→ **EXERCISE PROMPT**
The lines below starting at the line containing "- Isocitrate + NAD+" and ending at the line containing "- Citrate => Isocitrate in the glyoxysome." are to be repeated exactly, with both ends kept and nothing else added.

→ **EXERCISE MATERIALS**
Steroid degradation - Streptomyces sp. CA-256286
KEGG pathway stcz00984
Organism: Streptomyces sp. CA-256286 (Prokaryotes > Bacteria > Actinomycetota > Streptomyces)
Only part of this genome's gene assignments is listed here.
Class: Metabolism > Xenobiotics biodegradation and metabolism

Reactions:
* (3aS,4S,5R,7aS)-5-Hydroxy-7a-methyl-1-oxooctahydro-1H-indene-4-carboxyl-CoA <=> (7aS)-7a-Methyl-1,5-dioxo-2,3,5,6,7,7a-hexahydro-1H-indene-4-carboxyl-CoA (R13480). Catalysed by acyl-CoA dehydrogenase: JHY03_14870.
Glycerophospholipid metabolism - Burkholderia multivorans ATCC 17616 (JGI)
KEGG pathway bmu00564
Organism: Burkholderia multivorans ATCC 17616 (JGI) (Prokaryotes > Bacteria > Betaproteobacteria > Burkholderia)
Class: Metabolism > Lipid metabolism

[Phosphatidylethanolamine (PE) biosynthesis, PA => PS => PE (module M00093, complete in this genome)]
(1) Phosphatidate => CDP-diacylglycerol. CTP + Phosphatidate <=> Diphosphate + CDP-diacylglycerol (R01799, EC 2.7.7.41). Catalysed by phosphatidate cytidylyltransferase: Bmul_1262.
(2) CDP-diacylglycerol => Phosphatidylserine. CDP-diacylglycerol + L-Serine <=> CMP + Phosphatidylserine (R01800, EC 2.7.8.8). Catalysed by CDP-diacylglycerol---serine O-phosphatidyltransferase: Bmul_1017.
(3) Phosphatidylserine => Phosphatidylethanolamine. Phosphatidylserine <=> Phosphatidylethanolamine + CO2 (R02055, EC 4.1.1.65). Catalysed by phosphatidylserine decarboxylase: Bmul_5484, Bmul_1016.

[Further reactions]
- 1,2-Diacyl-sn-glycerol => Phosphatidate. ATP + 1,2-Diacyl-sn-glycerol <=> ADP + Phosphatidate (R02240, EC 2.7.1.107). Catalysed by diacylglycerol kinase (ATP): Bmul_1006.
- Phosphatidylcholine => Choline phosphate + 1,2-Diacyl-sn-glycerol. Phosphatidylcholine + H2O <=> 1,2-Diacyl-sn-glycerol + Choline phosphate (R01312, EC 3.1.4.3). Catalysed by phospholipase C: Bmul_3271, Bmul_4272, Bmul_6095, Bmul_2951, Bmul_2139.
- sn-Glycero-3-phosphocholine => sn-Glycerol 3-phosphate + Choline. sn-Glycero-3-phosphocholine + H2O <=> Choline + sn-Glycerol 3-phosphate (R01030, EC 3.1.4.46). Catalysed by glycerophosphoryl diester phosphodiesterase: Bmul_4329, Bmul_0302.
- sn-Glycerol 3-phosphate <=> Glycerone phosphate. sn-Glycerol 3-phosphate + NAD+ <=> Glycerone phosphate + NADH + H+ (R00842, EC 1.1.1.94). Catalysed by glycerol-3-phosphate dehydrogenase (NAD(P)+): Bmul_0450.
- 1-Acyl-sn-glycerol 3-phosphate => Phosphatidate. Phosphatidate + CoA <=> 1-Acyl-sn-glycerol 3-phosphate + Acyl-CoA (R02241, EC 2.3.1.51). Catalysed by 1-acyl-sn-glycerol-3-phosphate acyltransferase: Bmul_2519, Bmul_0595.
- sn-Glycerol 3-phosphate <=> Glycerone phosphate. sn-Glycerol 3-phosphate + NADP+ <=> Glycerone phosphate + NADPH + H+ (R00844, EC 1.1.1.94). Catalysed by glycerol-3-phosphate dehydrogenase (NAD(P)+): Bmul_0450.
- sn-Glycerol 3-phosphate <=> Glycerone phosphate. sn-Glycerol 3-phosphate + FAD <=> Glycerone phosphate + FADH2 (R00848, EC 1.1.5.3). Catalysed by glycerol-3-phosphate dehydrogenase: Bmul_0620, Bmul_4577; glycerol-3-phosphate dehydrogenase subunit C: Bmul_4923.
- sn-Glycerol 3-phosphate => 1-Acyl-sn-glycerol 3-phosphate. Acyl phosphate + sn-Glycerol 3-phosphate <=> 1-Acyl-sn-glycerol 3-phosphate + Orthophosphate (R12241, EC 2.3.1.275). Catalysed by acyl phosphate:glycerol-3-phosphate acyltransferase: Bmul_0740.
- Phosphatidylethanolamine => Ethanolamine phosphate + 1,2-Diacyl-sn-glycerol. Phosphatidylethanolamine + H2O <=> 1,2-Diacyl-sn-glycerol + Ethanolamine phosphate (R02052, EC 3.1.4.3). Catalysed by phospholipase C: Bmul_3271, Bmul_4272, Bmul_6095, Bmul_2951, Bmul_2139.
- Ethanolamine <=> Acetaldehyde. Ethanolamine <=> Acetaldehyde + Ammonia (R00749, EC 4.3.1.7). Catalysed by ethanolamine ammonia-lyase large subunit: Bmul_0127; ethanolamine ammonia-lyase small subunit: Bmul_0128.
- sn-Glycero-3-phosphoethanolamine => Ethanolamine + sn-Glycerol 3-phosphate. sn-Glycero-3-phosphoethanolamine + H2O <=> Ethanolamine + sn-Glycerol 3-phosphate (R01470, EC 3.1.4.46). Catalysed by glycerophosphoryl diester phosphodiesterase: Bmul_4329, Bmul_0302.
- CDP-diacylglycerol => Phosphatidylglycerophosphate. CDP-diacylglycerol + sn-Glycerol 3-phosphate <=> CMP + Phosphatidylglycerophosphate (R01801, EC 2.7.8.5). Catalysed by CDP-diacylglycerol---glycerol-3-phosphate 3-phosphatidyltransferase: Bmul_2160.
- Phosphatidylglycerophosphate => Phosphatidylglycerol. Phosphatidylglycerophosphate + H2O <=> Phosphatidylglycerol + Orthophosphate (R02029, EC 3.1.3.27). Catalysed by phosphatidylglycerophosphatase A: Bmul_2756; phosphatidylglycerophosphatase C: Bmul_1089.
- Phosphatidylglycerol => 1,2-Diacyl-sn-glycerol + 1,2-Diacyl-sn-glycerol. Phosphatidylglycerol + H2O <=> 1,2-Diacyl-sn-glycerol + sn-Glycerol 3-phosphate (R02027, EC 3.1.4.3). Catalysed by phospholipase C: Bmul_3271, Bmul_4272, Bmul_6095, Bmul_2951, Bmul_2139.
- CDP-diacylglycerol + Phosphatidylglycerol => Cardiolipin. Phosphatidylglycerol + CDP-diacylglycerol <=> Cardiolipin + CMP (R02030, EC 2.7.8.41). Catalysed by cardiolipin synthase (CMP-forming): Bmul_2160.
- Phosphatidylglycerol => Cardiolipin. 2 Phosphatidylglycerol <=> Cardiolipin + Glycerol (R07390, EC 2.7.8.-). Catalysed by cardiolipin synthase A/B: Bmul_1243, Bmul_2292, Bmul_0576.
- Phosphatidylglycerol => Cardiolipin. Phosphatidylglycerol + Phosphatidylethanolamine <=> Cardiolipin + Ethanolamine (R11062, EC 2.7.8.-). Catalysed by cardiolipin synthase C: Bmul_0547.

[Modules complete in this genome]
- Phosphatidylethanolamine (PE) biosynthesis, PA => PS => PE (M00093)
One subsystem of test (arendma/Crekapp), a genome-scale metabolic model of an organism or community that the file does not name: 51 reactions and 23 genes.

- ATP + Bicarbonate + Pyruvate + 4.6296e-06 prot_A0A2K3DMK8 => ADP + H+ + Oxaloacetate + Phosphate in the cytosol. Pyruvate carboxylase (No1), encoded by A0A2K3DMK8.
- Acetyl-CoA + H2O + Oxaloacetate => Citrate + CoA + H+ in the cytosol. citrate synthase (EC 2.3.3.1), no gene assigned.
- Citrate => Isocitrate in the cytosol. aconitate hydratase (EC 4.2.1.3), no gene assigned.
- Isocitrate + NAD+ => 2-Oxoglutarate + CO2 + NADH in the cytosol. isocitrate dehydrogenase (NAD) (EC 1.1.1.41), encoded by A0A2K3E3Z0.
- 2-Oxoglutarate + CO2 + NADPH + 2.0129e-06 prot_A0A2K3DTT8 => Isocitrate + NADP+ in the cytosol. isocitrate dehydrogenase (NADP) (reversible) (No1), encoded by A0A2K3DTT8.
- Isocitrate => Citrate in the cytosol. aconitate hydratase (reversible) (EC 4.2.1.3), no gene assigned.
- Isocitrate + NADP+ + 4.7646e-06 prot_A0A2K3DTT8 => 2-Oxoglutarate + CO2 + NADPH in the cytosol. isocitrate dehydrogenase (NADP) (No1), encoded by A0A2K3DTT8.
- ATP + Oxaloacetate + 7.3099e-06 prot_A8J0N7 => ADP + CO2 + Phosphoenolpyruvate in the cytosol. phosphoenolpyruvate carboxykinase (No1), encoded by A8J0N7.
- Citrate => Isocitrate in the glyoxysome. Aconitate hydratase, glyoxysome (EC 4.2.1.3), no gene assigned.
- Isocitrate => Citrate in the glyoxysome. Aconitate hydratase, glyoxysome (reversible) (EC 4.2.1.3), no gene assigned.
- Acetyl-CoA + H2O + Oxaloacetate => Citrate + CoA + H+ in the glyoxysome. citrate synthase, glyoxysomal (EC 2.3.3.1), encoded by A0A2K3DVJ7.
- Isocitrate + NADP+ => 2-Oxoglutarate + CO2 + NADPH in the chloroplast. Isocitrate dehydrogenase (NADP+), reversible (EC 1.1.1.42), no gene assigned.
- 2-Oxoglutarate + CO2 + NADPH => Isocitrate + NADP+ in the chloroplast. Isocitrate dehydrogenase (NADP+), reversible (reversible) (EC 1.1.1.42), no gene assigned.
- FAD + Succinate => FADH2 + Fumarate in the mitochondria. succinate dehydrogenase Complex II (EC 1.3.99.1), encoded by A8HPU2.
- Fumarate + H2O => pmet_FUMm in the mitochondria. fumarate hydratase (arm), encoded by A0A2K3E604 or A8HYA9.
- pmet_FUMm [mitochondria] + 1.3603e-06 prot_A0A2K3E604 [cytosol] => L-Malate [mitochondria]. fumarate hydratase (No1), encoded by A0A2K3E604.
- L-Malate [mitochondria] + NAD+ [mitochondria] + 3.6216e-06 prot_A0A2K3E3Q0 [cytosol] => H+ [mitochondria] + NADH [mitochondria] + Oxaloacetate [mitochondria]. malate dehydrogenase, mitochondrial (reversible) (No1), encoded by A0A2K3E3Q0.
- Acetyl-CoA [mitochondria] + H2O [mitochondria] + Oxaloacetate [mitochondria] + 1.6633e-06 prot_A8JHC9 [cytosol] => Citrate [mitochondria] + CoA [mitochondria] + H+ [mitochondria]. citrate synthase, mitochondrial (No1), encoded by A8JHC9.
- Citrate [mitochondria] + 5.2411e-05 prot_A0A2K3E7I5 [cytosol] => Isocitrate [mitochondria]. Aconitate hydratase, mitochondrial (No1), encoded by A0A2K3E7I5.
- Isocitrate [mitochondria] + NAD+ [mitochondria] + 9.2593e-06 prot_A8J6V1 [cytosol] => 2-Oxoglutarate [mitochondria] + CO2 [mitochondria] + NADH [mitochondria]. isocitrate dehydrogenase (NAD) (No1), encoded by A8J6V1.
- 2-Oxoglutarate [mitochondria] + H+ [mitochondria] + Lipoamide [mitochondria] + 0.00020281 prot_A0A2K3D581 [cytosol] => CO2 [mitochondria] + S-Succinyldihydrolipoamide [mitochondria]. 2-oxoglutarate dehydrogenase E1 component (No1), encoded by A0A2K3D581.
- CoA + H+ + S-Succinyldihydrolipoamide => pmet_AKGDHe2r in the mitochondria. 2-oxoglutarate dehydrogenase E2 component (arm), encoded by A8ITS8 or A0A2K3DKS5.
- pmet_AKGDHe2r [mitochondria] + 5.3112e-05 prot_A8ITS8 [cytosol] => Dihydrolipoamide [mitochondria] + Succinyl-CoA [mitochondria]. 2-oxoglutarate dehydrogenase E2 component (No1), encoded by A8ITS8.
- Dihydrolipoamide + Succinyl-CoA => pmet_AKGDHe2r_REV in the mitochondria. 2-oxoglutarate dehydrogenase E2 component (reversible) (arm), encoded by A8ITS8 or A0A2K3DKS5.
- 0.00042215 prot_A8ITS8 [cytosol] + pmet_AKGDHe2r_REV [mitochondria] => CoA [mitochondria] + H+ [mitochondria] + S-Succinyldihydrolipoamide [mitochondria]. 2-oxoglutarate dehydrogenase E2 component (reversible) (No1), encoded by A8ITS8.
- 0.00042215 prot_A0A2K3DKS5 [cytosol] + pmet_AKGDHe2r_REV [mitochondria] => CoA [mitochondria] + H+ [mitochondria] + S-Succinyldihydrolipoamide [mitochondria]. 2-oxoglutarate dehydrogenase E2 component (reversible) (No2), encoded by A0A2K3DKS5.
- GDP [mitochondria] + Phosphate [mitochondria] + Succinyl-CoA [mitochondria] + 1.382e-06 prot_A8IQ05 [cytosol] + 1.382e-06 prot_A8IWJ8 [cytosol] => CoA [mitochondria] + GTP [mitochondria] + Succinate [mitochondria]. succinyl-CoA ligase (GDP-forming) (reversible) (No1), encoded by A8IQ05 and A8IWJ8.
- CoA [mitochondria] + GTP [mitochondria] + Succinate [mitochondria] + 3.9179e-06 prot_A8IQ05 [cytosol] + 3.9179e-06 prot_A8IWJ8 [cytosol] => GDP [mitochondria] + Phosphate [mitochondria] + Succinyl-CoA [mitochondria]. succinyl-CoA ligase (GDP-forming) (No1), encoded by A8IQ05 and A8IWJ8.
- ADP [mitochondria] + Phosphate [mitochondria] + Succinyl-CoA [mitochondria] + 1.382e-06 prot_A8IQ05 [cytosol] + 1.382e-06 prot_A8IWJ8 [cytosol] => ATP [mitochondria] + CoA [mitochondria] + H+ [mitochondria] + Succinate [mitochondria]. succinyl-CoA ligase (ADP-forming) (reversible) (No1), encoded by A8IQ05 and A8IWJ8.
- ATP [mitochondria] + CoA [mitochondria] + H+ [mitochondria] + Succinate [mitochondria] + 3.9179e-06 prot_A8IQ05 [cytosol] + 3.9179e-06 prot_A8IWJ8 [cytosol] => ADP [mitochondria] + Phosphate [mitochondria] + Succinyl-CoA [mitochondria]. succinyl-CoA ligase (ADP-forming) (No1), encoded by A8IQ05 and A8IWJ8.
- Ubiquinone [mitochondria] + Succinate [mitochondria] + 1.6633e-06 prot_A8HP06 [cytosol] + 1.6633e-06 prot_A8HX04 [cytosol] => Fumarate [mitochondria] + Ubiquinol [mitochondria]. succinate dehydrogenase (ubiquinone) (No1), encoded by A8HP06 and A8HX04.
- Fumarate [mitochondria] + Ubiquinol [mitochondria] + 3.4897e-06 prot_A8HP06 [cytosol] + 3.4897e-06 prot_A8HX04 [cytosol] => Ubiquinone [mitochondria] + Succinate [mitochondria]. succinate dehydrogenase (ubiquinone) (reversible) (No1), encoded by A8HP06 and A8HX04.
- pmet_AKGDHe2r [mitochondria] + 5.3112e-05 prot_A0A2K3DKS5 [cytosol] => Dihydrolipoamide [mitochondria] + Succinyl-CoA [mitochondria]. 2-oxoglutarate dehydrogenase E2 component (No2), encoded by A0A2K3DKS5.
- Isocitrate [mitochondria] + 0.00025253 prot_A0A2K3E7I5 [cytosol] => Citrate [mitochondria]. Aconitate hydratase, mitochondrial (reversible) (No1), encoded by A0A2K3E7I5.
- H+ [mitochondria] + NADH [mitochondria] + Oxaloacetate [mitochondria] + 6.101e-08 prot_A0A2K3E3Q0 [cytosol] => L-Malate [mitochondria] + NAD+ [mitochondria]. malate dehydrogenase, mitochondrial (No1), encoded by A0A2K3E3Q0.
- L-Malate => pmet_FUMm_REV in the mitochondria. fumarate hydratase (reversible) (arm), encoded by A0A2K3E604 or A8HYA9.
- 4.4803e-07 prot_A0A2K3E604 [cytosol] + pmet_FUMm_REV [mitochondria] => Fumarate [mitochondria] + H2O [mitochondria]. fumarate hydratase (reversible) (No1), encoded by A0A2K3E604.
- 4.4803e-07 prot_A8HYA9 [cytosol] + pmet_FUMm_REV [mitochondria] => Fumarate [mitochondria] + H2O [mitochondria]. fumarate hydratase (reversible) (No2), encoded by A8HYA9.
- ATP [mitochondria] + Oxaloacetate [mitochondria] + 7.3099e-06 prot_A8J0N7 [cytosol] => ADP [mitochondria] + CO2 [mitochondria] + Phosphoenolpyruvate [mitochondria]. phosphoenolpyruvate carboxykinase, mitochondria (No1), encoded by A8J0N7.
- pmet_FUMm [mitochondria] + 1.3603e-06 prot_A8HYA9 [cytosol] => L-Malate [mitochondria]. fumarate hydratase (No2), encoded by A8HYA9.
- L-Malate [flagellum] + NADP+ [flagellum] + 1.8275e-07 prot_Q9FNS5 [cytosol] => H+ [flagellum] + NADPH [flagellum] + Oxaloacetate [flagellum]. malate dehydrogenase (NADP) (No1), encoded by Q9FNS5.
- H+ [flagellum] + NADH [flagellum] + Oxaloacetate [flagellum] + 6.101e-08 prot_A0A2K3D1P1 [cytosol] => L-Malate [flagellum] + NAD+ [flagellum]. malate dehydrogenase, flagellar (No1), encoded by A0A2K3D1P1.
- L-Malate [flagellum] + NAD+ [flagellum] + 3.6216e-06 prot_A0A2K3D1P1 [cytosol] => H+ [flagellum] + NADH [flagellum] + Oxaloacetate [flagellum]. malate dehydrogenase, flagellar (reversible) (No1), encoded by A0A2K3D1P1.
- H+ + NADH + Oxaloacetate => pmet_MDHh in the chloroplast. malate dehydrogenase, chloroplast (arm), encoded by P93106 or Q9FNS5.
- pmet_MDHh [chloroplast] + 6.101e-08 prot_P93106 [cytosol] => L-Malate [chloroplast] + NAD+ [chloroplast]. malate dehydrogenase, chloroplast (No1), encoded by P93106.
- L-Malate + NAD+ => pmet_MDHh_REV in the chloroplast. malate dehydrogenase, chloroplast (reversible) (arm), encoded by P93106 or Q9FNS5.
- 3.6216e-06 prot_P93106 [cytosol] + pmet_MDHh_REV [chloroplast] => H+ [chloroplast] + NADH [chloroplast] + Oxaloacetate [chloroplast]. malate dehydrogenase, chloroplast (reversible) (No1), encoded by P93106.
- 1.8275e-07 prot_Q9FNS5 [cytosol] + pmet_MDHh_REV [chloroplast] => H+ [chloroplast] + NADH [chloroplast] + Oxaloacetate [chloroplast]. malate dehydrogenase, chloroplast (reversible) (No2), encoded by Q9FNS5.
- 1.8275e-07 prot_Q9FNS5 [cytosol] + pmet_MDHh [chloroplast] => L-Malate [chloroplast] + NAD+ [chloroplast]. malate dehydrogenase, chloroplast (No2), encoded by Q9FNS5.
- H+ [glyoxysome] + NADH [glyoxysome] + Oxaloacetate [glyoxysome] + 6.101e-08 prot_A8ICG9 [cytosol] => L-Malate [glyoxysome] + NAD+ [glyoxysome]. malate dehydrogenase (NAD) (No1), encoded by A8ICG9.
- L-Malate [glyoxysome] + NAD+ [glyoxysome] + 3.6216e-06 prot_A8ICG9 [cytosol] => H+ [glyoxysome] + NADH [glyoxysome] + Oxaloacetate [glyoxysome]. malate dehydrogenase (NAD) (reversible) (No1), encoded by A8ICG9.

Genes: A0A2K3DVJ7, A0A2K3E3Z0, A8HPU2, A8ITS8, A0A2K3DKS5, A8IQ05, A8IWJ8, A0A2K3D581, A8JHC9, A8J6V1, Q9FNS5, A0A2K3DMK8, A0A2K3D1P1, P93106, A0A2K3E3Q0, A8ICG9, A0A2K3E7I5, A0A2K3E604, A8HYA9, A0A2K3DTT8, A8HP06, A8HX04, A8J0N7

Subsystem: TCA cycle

→ **RESPONSE AREA**
- Isocitrate + NAD+ => 2-Oxoglutarate + CO2 + NADH in the cytosol. isocitrate dehydrogenase (NAD) (EC 1.1.1.41), encoded by A0A2K3E3Z0.
- 2-Oxoglutarate + CO2 + NADPH + 2.0129e-06 prot_A0A2K3DTT8 => Isocitrate + NADP+ in the cytosol. isocitrate dehydrogenase (NADP) (reversible) (No1), encoded by A0A2K3DTT8.
- Isocitrate => Citrate in the cytosol. aconitate hydratase (reversible) (EC 4.2.1.3), no gene assigned.
- Isocitrate + NADP+ + 4.7646e-06 prot_A0A2K3DTT8 => 2-Oxoglutarate + CO2 + NADPH in the cytosol. isocitrate dehydrogenase (NADP) (No1), encoded by A0A2K3DTT8.
- ATP + Oxaloacetate + 7.3099e-06 prot_A8J0N7 => ADP + CO2 + Phosphoenolpyruvate in the cytosol. phosphoenolpyruvate carboxykinase (No1), encoded by A8J0N7.
- Citrate => Isocitrate in the glyoxysome. Aconitate hydratase, glyoxysome (EC 4.2.1.3), no gene assigned.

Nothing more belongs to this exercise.